> [What needs to be done]
Take the material below and reproduce, word for word, only the lines from the line with "Phosphomannomutase | D-Mannose" through the line with "Mannose-6-phosphate isomerase |".

Data for processing START

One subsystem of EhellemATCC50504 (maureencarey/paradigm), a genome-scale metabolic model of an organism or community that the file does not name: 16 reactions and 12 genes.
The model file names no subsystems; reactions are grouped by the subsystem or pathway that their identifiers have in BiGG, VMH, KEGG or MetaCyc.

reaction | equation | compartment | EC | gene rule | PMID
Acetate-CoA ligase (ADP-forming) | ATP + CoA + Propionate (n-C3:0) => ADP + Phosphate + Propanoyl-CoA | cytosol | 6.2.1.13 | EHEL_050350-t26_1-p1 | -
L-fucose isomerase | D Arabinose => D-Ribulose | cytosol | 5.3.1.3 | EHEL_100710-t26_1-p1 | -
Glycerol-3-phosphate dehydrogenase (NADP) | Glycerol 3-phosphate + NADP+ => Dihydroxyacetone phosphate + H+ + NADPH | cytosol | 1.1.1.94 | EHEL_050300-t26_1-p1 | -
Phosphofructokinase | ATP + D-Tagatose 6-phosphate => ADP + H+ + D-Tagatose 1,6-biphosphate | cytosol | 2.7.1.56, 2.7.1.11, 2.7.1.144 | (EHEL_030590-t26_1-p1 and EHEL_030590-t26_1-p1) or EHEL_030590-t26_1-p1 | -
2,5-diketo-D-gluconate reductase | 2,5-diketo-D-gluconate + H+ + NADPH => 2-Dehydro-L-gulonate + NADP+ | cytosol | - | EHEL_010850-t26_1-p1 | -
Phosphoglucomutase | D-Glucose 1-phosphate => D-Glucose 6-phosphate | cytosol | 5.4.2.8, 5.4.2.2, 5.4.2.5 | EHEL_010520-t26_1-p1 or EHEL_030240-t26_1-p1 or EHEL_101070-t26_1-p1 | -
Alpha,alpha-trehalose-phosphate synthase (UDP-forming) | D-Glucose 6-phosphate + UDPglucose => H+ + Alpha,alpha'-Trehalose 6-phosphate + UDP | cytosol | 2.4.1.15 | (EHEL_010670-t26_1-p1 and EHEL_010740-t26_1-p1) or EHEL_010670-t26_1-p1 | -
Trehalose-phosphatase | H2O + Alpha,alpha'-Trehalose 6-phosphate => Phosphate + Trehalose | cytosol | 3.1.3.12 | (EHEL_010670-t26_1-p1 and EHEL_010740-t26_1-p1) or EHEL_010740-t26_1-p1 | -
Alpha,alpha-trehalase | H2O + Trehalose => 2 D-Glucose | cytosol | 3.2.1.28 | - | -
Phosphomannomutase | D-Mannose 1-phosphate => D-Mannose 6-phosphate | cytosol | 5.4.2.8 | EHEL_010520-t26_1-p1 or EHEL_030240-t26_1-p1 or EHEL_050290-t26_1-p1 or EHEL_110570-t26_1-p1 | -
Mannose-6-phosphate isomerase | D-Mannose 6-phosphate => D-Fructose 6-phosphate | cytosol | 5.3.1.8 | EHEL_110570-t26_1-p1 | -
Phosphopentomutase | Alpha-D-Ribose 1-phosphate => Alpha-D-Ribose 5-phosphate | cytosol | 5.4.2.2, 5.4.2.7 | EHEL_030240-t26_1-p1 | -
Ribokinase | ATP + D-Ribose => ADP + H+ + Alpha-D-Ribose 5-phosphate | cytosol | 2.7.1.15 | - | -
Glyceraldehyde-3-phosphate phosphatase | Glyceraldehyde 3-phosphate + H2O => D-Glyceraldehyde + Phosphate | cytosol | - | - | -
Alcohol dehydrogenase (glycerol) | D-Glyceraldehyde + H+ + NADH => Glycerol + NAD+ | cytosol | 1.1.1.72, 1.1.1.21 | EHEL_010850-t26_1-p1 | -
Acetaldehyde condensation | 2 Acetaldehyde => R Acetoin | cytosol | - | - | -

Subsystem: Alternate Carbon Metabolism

Data for processing END

> [Your response]
Phosphomannomutase | D-Mannose 1-phosphate => D-Mannose 6-phosphate | cytosol | 5.4.2.8 | EHEL_010520-t26_1-p1 or EHEL_030240-t26_1-p1 or EHEL_050290-t26_1-p1 or EHEL_110570-t26_1-p1 | -
Mannose-6-phosphate isomerase | D-Mannose 6-phosphate => D-Fructose 6-phosphate | cytosol | 5.3.1.8 | EHEL_110570-t26_1-p1 | -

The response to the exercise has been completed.